***** RECORDS TO USE *****
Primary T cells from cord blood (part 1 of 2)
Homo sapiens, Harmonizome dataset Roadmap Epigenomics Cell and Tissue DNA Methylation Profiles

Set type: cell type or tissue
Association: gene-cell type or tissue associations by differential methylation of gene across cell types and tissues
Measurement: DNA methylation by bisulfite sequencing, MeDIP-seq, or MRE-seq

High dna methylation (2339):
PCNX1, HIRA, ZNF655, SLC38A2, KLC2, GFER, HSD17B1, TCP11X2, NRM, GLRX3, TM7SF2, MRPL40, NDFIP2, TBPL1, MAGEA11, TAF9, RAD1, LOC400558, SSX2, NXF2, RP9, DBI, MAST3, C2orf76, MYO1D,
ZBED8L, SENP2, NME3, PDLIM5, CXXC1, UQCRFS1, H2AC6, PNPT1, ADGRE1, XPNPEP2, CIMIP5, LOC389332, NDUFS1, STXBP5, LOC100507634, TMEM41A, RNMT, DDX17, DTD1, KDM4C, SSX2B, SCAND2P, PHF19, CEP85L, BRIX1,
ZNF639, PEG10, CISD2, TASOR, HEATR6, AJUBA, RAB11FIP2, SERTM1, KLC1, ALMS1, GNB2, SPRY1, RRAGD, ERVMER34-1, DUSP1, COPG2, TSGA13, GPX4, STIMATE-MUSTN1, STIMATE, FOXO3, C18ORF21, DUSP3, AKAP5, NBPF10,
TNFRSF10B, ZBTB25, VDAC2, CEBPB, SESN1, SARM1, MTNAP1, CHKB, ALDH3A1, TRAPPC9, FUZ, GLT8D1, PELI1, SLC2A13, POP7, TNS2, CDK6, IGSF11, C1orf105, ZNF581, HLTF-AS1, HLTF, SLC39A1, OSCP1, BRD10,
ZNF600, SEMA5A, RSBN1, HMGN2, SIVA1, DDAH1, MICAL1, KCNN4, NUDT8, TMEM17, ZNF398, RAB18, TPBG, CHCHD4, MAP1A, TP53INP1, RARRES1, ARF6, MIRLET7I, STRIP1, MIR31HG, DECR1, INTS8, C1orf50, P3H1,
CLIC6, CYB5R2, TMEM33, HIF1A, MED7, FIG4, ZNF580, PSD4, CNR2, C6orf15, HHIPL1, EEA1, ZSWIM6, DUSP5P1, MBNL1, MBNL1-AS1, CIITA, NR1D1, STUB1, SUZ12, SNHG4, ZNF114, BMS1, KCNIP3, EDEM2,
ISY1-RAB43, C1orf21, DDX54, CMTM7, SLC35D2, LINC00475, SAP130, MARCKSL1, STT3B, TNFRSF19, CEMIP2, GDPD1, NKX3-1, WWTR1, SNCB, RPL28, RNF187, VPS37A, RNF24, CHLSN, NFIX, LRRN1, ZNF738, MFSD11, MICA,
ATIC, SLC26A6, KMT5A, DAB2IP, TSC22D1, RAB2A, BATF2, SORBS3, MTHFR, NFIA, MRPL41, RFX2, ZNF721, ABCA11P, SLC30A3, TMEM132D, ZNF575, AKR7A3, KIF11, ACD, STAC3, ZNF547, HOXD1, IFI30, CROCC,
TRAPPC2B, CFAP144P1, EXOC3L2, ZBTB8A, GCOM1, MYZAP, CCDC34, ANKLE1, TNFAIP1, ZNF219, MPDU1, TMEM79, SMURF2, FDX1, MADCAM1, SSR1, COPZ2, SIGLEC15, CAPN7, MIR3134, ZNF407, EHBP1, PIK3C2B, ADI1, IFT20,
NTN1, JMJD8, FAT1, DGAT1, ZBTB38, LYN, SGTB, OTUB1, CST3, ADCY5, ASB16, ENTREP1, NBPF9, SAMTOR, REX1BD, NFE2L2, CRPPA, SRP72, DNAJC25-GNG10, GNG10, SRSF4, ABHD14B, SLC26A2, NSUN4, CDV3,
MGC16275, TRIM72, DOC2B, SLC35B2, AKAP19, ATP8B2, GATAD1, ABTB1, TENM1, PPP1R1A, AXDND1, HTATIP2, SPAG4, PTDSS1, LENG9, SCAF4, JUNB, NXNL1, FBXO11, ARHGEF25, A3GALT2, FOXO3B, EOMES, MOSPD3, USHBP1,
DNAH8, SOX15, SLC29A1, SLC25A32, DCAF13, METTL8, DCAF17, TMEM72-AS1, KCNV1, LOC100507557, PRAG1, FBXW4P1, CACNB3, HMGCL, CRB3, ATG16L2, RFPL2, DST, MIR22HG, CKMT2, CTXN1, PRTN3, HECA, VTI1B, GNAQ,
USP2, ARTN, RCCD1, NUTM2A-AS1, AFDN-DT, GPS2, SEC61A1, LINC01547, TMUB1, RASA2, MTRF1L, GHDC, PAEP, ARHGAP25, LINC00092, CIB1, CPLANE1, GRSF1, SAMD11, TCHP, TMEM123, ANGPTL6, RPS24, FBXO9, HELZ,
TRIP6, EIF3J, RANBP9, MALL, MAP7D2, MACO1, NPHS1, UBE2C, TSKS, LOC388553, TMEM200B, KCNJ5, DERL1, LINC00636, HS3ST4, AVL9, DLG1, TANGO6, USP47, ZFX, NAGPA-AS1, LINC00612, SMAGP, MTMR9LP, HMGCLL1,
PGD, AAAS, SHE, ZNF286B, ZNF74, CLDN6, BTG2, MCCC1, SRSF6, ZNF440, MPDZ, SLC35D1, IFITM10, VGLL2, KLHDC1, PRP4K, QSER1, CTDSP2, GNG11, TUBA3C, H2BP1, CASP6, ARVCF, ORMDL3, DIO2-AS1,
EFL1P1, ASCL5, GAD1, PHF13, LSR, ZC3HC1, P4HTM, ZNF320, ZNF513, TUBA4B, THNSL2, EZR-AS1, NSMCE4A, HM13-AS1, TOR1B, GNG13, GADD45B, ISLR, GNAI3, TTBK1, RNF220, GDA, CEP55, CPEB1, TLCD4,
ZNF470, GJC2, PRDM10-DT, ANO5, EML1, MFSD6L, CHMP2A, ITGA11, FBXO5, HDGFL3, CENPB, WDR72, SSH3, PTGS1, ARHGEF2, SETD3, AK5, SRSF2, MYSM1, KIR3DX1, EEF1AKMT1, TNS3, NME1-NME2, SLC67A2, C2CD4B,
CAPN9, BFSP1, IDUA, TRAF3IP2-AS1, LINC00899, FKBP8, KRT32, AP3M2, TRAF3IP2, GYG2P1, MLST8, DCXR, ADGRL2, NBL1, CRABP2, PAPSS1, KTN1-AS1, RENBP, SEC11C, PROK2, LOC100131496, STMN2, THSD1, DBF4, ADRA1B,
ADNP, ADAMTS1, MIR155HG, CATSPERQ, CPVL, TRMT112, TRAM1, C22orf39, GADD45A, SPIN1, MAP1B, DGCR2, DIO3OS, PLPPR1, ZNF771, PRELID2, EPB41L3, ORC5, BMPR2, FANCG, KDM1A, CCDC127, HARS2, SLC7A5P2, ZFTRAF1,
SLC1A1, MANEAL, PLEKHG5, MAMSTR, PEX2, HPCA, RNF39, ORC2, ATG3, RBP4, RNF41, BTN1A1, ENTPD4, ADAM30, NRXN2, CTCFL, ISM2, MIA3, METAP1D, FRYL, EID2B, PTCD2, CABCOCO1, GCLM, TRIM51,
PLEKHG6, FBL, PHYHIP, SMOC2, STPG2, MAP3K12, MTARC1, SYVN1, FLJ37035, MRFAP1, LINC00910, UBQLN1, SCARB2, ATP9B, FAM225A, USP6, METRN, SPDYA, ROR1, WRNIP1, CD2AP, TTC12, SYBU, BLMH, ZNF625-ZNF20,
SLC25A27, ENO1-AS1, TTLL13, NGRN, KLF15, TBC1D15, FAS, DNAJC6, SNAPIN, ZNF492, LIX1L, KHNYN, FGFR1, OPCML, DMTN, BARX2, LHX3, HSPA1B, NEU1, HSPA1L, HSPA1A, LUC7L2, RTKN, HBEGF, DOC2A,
*****
**WHAT NEEDS TO BE DONE:** The word "type" appears in some lines above. Return every one of those lines.

**RESPONSE BELOW:**
Set type: cell type or tissue
Association: gene-cell type or tissue associations by differential methylation of gene across cell types and tissues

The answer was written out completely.